IA Association Reports on Opposition of WOTUS Rule

Irrigation Association Calls for Clear and Workable Regulations
by Staff

The new WOTUS rule is schedule to go into effect on March 20.

The House Transportation and Infrastructure Committee has approved a joint resolution to overturn the Biden administration's rule on the Waters of the United States (WOTUS). The WOTUS rule has been challenged by lawmakers and more than 20 state attorneys general who argue that it represents "unnecessary bureaucratic overreach." The resolution would have to be approved by the full house of Representatives and the Senate before it could take effect. In addition to the committee's legislative approval, several industry associations have also shared their frustrations about the rule.

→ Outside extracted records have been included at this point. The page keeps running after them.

Pathway figure: Complicity of Alpha-synuclein oligomer and calcium dyshomeostasis in selective neuronal vulnerability in Lewy body disease
Paper: Complicity of α-synuclein oligomer and calcium dyshomeostasis in selective neuronal vulnerability in Lewy body disease. Kenji Yamamoto. Arch Pharm Res. 2021;44(6):564-573. PMC8254713, F1

Caption: α-Synuclein oligomers and intraneural calcium dyshomeostasis play key roles in the pathophysiological mechanism of LBD. Genetic and environmental risk factors promote LBD pathology, including the production of α-synuclein (αSn) oligomers and the disturbance of Ca2+ homeostasis in LBD-vulnerable neurons, mutually strengthening the metabolic and proteostatic burden, and increasing the neuron-to-neuron propagation of αSn pathology and neuroinflammation. These pathophysiological alterations cause selective neuronal vulnerability and the spreading of LBD pathology. The metabolic and proteostatic burden includes mitochondrial dysfunction, the autophagy and lysosomal pathway and the ubiquitin proteasome system (UPS), and ER stress. LBD-vulnerable neurons share the features underlying Ca2+ dyshomeostasis, such as being autonomous pacemaker neurons, having broad and slow spikes, and low levels of Ca2+ binding protein. Note that neurons that do not have such Ca2+-related properties, such as neocortical neurons, are also prone to damage in LBD patients with cognitive decline
References:
Ayala A, Muñoz MF, Argüelles S. 2014. Lipid Peroxidation: Production, Metabolism, and Signaling Mechanisms of Malondialdehyde and 4-Hydroxy-2-Nonenal. Oxid Med Cell Longev. 2014:360438. https://doi.org/10.1155/2014/360438
Barillet S, Adam-Guillermin C, Palluel O, Porcher J-M, Devaux A. 2011. Uranium bioaccumulation and biological disorders induced in zebrafish (Danio rerio) after a depleted uranium waterborne exposure. Environ Pollut. 159(2):495–502. https://doi.org/10.1016/j.envpol.2010.10.013
Cooley HM, Evans RE, Klaverkamp JF. 2000. Toxicology of dietary uranium in lake whitefish (Coregonus clupeaformis). Aquatic Toxicology. 48(4):495–515. https://doi.org/10.1016/S0166-445X(99)00057-0
Cooley HM, Klaverkamp JF. 2000. Accumulation and distribution of dietary uranium in lake whitefish (Coregonus clupeaformis). Aquatic Toxicology. 48(4):477–494. https://doi.org/10.1016/S0166-445X(99)00058-2
Goertzen MM, Driessnack MK, Janz DM, Weber LP. 2011. Swimming performance and energy homeostasis in juvenile laboratory raised fathead minnow (Pimephales promelas) exposed to uranium mill effluent. Comparative Biochemistry and Physiology Part C: Toxicology & Pharmacology. 154(4):420–426. https://doi.org/10.1016/j.cbpc.2011.07.012
Goulet RR, Fortin C, J. Spry D. 2011. Fish Physiology: Homeostasis and Toxicology of Non-Essential Metals. [place unknown]: Academic Press.
Hilton R. 2011. Defining acute renal failure. CMAJ. 183(10):1167–1169. https://doi.org/10.1503/cmaj.081170
Kalinina EV, Chernov NN, Novichkova MD. 2014. Role of glutathione, glutathione transferase, and glutaredoxin in regulation of redox-dependent processes. Biochemistry (Mosc). 79(13):1562–1583. https://doi.org/10.1134/S0006297914130082
Kehrer JP. 1993. Free radicals as mediators of tissue injury and disease. Crit Rev Toxicol. 23(1):21–48. https://doi.org/10.3109/10408449309104073
Kelly JM, Janz DM. 2009. Assessment of oxidative stress and histopathology in juvenile northern pike (Esox lucius) inhabiting lakes downstream of a uranium mill. Aquatic Toxicology. 92(4):240–249. https://doi.org/10.1016/j.aquatox.2009.02.007
Lameire N. 2005. The Pathophysiology of Acute Renal Failure. Critical Care Clinics. 21(2):197–210. https://doi.org/10.1016/j.ccc.2005.01.001
Lerebours A, Gonzalez P, Adam C, Camilleri V, Bourdineaud J-P, Garnier-Laplace J. 2009. Comparative analysis of gene expression in brain, liver, skeletal muscles, and gills of zebrafish (Danio rerio) exposed to environmentally relevant waterborne uranium concentrations. Environmental Toxicology and Chemistry. 28(6):1271–1278. https://doi.org/10.1897/08-357.1
Ma M, Wang R, Xu L, Xu M, Liu S. 2020. Emerging health risks and underlying toxicological mechanisms of uranium contamination: Lessons from the past two decades. Environment International. 145:106107. https://doi.org/10.1016/j.envint.2020.106107
Pizzorno J. 2014. Glutathione! Integr Med (Encinitas). 13(1):8–12.
Proskuryakov SY a, Konoplyannikov AG, Gabai VL. 2003. Necrosis: a specific form of programmed cell death? Experimental Cell Research. 283(1):1–16. https://doi.org/10.1016/S0014-4827(02)00027-7
Pyle GG, Swanson SM, Lehmkuhl DM. 2002. Toxicity of uranium mine receiving waters to early life stage fathead minnows (Pimephales promelas) in the laboratory. Environmental Pollution. 116(2):243–255. https://doi.org/10.1016/S0269-7491(01)00130-0
Simon O, Mottin E, Geffroy B, Hinton T. 2011. Effects of dietary uranium on reproductive endpoints—fecundity, survival, reproductive success—of the fish Danio rerio. Environmental Toxicology and Chemistry. 30(1):220–225. https://doi.org/10.1002/etc.381
Song Y, Salbu B, Heier LS, Teien H-C, Lind O-C, Oughton D, Petersen K, Rosseland BO, Skipperud L, Tollefsen KE. 2012. Early stress responses in Atlantic salmon (Salmo salar) exposed to environmentally relevant concentrations of uranium. Aquatic Toxicology. 112–113:62–71. https://doi.org/10.1016/j.aquatox.2012.01.019
Song Y, Salbu B, Teien H-C, Sørlie Heier L, Olav Rosseland B, Høgåsen T, Erik Tollefsen K. 2014. Hepatic transcriptomic profiling reveals early toxicological mechanisms of uranium in Atlantic salmon (Salmo salar). BMC Genomics. 15(1):694. https://doi.org/10.1186/1471-2164-15-694
Regulon: RhiR regulon
Species: Agrobacterium tumefaciens str. C58 (Cereon)
Database: RegPrecise 3
Biological process: Rhamnogalacturonides utilization
Effector: Rhamogalacturonate oligosaccharides
Regulator family: LacI
Regulator locus tag: Atu4556
Regulog: RhiR - Rhizobiales
Regulator type: Transcription factor
Size: 7 genes in 2 operons
Method: comparative genomics reconstruction; positions are relative to the first gene's start codon

Regulated operons:
- rhiL. Sites: TAATGAAATTATTTTCACGA at -171 (score 6.2); TTGTGAAAATGTTTTCATTG at -31 (score 6.2). Genes: rhiL (Atu4564): Putatuve rhamnogalacturonides ABC transporter, substrate-binding protein.
- rhiX-rhiN-pgl-rhiK-rhiG-rhiF. Sites: CAATGAAAACATTTTCACAA at -183 (score 6.2); TCGTGAAAATAATTTCATTA at -43 (score 6.2). Genes: rhiX (Atu4562): hypothetical protein; rhiN (Atu4561): Rhamnogalacturonyl hydrolase (EC 3.2.1.172); pgl (Atu4560): Polygalacturonase (EC 3.2.1.15); rhiK (Atu4559): Putatuve rhamnogalacturonides ABC transporter, ATP-binding protein; rhiG (Atu4558): Putatuve rhamnogalacturonides ABC transporter, permease component 2; rhiF (Atu4557): Putatuve rhamnogalacturonides ABC transporter, permease component 1.
An enzyme

[Reaction]
- spermidine + putrescine = sym-homospermidine + propane-1,3-diamine

[Reactions in KEGG]
- Putrescine + Spermidine <=> sym-Homospermidine + 1,3-Diaminopropane (R01919)

[Substrates]
- spermidine; putrescine

[Products]
- sym-homospermidine; propane-1,3-diamine

This enzyme is homospermidine synthase (spermidine-specific).
EC 2.5.1.45
Class: Transferases > Transferring alkyl or aryl groups, other than methyl groups > Transferring alkyl or aryl groups, other than methyl groups (only sub-subclass identified to date)
Systematic name: spermidine:putrescine 4-aminobutyltransferase (propane-1,3-diamine-forming)

[Comment]
- A eukaryotic enzyme found in plants. The reaction occurs in three steps, with some of the intermediates presumably remaining enzyme-bound: (a) NAD+-dependent dehydrogenation of spermidine to 4-iminobutan-1-amine, (b) attack by water forming 4-aminobutanal (and releasing propane-1,3-diamine), and (c) condensation of 4-aminobutanal with purescine, which forms homospermidine and restores NAD+. This enzyme is more specific than EC 2.5.1.44, homospermidine synthase, which is found in bacteria, as it cannot use putrescine as donor of the 4-aminobutyl group. Forms part of the biosynthetic pathway of the poisonous pyrrolizidine alkaloids of the ragworts (Senecio).

[Orthologs]
- homospermidine synthase (spermidine-specific) (HSS1, K21300)

[History]
- EC 2.5.1.45 created 2001

[References]
- Bottcher F et al. Biosynthesis of pyrrolizidine alkaloids: putrescine and spermidine are essential substrates of enzymatic homospermidine formation. Can J Chem 72:80-85 (1994)
- Ober D and Hartmann T. Homospermidine synthase, the first pathway-specific enzyme of pyrrolizidine alkaloid biosynthesis, evolved from deoxyhypusine synthase. Proc Natl Acad Sci U S A 96:14777-82 (1999) PMID:10611289
- Ober D et al. Cloning and expression of homospermidine synthase from Senecio vulgaris: a revision. Phytochemistry 55:305-9 (2000) PMID:11117877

Ted McKinney, CEO of the National Association of State Departments of Agriculture, says the EPA's latest rule on defining "waters of the United States" is "a statement of significant federal overreach that ignores long-held states' authority to regulate intrastate water quality and with it, the Clean Water Act's statutory mandate for cooperative federalism."


The National Association of Home Builders have also been vocal in their disapproval with the White House's WOTUS rule. NAHB Chairman Alicia Huey explained, "It makes no sense for human-made ditches and isolated ponds on private property to be subject to federal jurisdiction, but that's exactly what the WOTUS rule does under its intrastate waters category. Adding uncertainty and delay to the federal permitting process needlessly raises housing costs and defers badly needed affordable housing projects."

Find more information on the NAHB's stance on WOTUS here:

However, the EPA contends that the final rule "restores essential water protections that were in place prior to 2015 under the Clean Water Act." Michael Connor, assistant secretary of the Army for Civil Works, says that the rule's "clear and supportable definition of waters of the United States will allow for more efficient and effective implementation and provide the clarity long desired by farmers, industry, environmental organizations and other stakeholders."

Advocacy director for the Irrigation Association (IA), Nathan Bowman, suggests, "... it is imperative that those who work with water have a clear understanding of what constitutes federal jurisdiction and what does not, and that the scope of that jurisdiction protects our nations water resources while also being workable for irrigators."